Pero nunca fui consciente
de la fuerza que arraigaban las palabras, gustaba de escribir todas las noches,
creía que recrear un ambiente antaño y rústico me ayudaría a exprimir lo mejor
de mí misma. Relataba sobre hojas algo ya amarillentas, a la luz de una
lámpara, solía mojar la pluma en el tintero repetidas veces, mientras suspiraba
intentando evocar a mi imaginación. Así pasaba varias noches hasta acabar con
un cuento o una novela. Nunca había pedido la opinión de nadie, pero estaba
segura que mis obras eran confeccionadas a la perfección, haciendo uso de buena
gramática y valor estético.
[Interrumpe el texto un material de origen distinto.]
Metabolism (Formation/Degradation) of ArgGluGlu | 2 H2O + Arginyl-Glutamyl-Glutamate -> arginine + 2 glutamate | cytosol | - | - | - Closed in the default model.
Metabolism (Formation/Degradation) of ArgGluPro | 2 H2O + Arginyl-Glutamyl-Proline -> arginine + glutamate + proline | cytosol | - | - | - Closed in the default model.
Metabolism (Formation/Degradation) of ArgHisThr | 2 H2O + Arginyl-Histidyl-Threonine -> arginine + histidine + threonine | cytosol | - | - | - Closed in the default model.
Metabolism (Formation/Degradation) of ArgLeuPhe | 2 H2O + Arginyl-Leucyl-Phenylalanine -> arginine + leucine + phenylalanine | cytosol | - | - | - Closed in the default model.
Metabolism (Formation/Degradation) of ArgLysAsp | 2 H2O + Arginyl-Lysyl-Aspartate -> arginine + aspartate + lysine | cytosol | - | - | - Closed in the default model.
Metabolism (Formation/Degradation) of ArgPheArg | 2 H2O + Arginyl-Phenylalanine-Arginine -> 2 arginine + phenylalanine | cytosol | - | - | - Closed in the default model.
Metabolism (Formation/Degradation) of ArgProMet | 2 H2O + Arginyl-Prolyl-Methionine -> arginine + methionine + proline | cytosol | - | - | - Closed in the default model.
Metabolism (Formation/Degradation) of ArgProThr | 2 H2O + Arginyl-Prolyl-Threonine -> arginine + proline + threonine | cytosol | - | - | - Closed in the default model.
Metabolism (Formation/Degradation) of ArgSerSer | 2 H2O + Arginyl-Seryl-Serine -> arginine + 2 serine | cytosol | - | - | - Closed in the default model.
Metabolism (Formation/Degradation) of ArgtyrVal | 2 H2O + Argtyrval -> arginine + tyrosine + valine | cytosol | - | - | - Closed in the default model.
Metabolism (Formation/Degradation) of ArgValCys | 2 H2O + Arginyl-Valyl-Cysteine -> arginine + cysteine + valine | cytosol | - | - | - Closed in the default model.
Metabolism (Formation/Degradation) of ArgValTrp | 2 H2O + Arginyl-Valyl-Tryptophan -> arginine + tryptophan + valine | cytosol | - | - | - Closed in the default model.
Metabolism (Formation/Degradation) of TrpGlyLeu | tryptophan + Glycylleucine -> H2O + Tryptophanyl-Glycyl-Leucine | cytosol | - | - | - Closed in the default model.
Metabolism (Formation/Degradation) of TrpGlyPhe | tryptophan + Glycyl-Phenylalanine -> H2O + Tryptophanyl-Glycyl-Phenylalanine | cytosol | - | - | - Closed in the default model.
Metabolism (Formation/Degradation) of TrpProGly | tryptophan + L-Prolinylglycine -> H+ + H2O + Tryptophanyl-Prolyl-Glycine | cytosol | - | - | - Closed in the default model.
Metabolism (Formation/Degradation) of AsnAsnArg | 2 H2O + Asparaginyl-Asparaginyl-Arginine -> arginine + 2 asparagine | cytosol | - | - | - Closed in the default model.
Metabolism (Formation/Degradation) of AsnCysCys | 2 H2O + Asparaginyl-Cysteinyl-Cysteine -> asparagine + 2 cysteine | cytosol | - | - | - Closed in the default model.
Metabolism (Formation/Degradation) of AsnMetPro | 2 H2O + Asparaginyl-Methionyl-Proline -> asparagine + methionine + proline | cytosol | - | - | - Closed in the default model.
Metabolism (Formation/Degradation) of AsnPheAsp | 2 H2O + Asparaginyl-Phenylalanyl-Aspartate -> asparagine + aspartate + phenylalanine | cytosol | - | - | - Closed in the default model.
Metabolism (Formation/Degradation) of AsnPheCys | 2 H2O + Asparaginyl-Phenylalanyl-Cysteine -> asparagine + cysteine + phenylalanine | cytosol | - | - | - Closed in the default model.
Metabolism (Formation/Degradation) of AsntyrGly | 2 H2O + Asparaginyl-Tyrosyl-Glycine -> asparagine + glycine + tyrosine | cytosol | - | - | - Closed in the default model.
Metabolism (Formation/Degradation) of AsntyrPhe | 2 H2O + Asparaginyl-Tyrosyl-Phenylalanine -> asparagine + phenylalanine + tyrosine | cytosol | - | - | - Closed in the default model.
Metabolism (Formation/Degradation) of AsntyrThr | 2 H2O + Asparaginyl-Tyrosyl-Threonine -> asparagine + threonine + tyrosine | cytosol | - | - | - Closed in the default model.
Metabolism (Formation/Degradation) of AspAlaArg | 2 H2O + Asparaginyl-Alanyl-Arginine -> alanine + arginine + aspartate | cytosol | - | - | - Closed in the default model.
Metabolism (Formation/Degradation) of AspAsnGlu | 2 H2O + Aspartyl-Asparaginyl-Glutamate -> asparagine + aspartate + glutamate | cytosol | - | - | - Closed in the default model.
Metabolism (Formation/Degradation) of AspGlu | H2O + Aspartyl-Glutamate -> aspartate + glutamate | cytosol | - | - | - Closed in the default model.
Metabolism (Formation/Degradation) of AspGluPro | 2 H2O + Aspartyl-Glutamyl-Proline -> aspartate + glutamate + proline | cytosol | - | - | - Closed in the default model.
Metabolism (Formation/Degradation) of AspGluTrp | 2 H2O + Aspartyl-Glutamyl-Tryptophan -> aspartate + glutamate + tryptophan | cytosol | - | - | - Closed in the default model.
Metabolism (Formation/Degradation) of AspHisCys | 2 H2O + Aspartyl-Histidyl-Cysteine -> aspartate + cysteine + histidine | cytosol | - | - | - Closed in the default model.
Metabolism (Formation/Degradation) of AspHisPro | 2 H2O + Aspartyl-Histidyl-Proline -> aspartate + histidine + proline | cytosol | - | - | - Closed in the default model.
Metabolism (Formation/Degradation) of AspLysGlu | 2 H2O + Aspartyl-Lysyl-Glutamate -> aspartate + glutamate + lysine | cytosol | - | - | - Closed in the default model.
Metabolism (Formation/Degradation) of AspLysHis | 2 H2O + Aspartyl-Lysyl-Histidine -> aspartate + histidine + lysine | cytosol | - | - | - Closed in the default model.
Metabolism (Formation/Degradation) of AspMetAsp | 2 H2O + Aspartyl-Methionyl-Aspartate -> 2 aspartate + methionine | cytosol | - | - | - Closed in the default model.
Metabolism (Formation/Degradation) of AspProLys | 2 H2O + Aspartyl-Prolyl-Lysine -> aspartate + lysine + proline | cytosol | - | - | - Closed in the default model.
Metabolism (Formation/Degradation) of AspValAsn | 2 H2O + Aspartyl-Valyl-Asparagine -> asparagine + aspartate + valine | cytosol | - | - | - Closed in the default model.
Metabolism (Formation/Degradation) of CysAsnMet | 2 H2O + Cystyl-Asparaginyl-Methionine -> asparagine + cysteine + methionine | cytosol | - | - | - Closed in the default model.
Metabolism (Formation/Degradation) of CysAspPhe | 2 H2O + Cystyl-Aspartyl-Phenylalanine -> aspartate + cysteine + phenylalanine | cytosol | - | - | - Closed in the default model.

Solía leer y releer mis obras una y otra vez,
mientras me embargaba un sonrojo acalorado, ¡Yo había escrito eso!, y sentirme
tan orgullosa resultaba vergonzoso. Las cosas fluyeron bien por un tiempo, pero
el ave que había sido plasmada en mi poesía, ya no venía a cantar a mi ventana,
y el anciano que solía pasear por la vereda, no volvió nunca más por aquí. Una
sensación extraña muy parecida al horror me embargo. Hice caso omiso a aquella
sensación que tenía aires de señal, y predispuse mis dones en un nuevo relato,
que esta vez tendría sensaciones pueriles y un matiz algo infantil.
Era de mañana
cuando la musa que me frecuentaba se presentó ante mí. Era un canino de pelaje
blanquecino, acompañado de un niño pequeño, que rondaba los seis años, se lo
veía activo y alegre, correteando por el jardín de la casa vecina. Parecía que
ambos estaban inmiscuidos en un juego de persecución, por momentos el perro
perseguía al niño, y a veces los papeles se invertían. Era una escena
agradable, y fue fácil inspirarse con ella. Describí primero al niño y a su
mascota, al igual que su relación juguetona y cálida, de amistad y camaradería.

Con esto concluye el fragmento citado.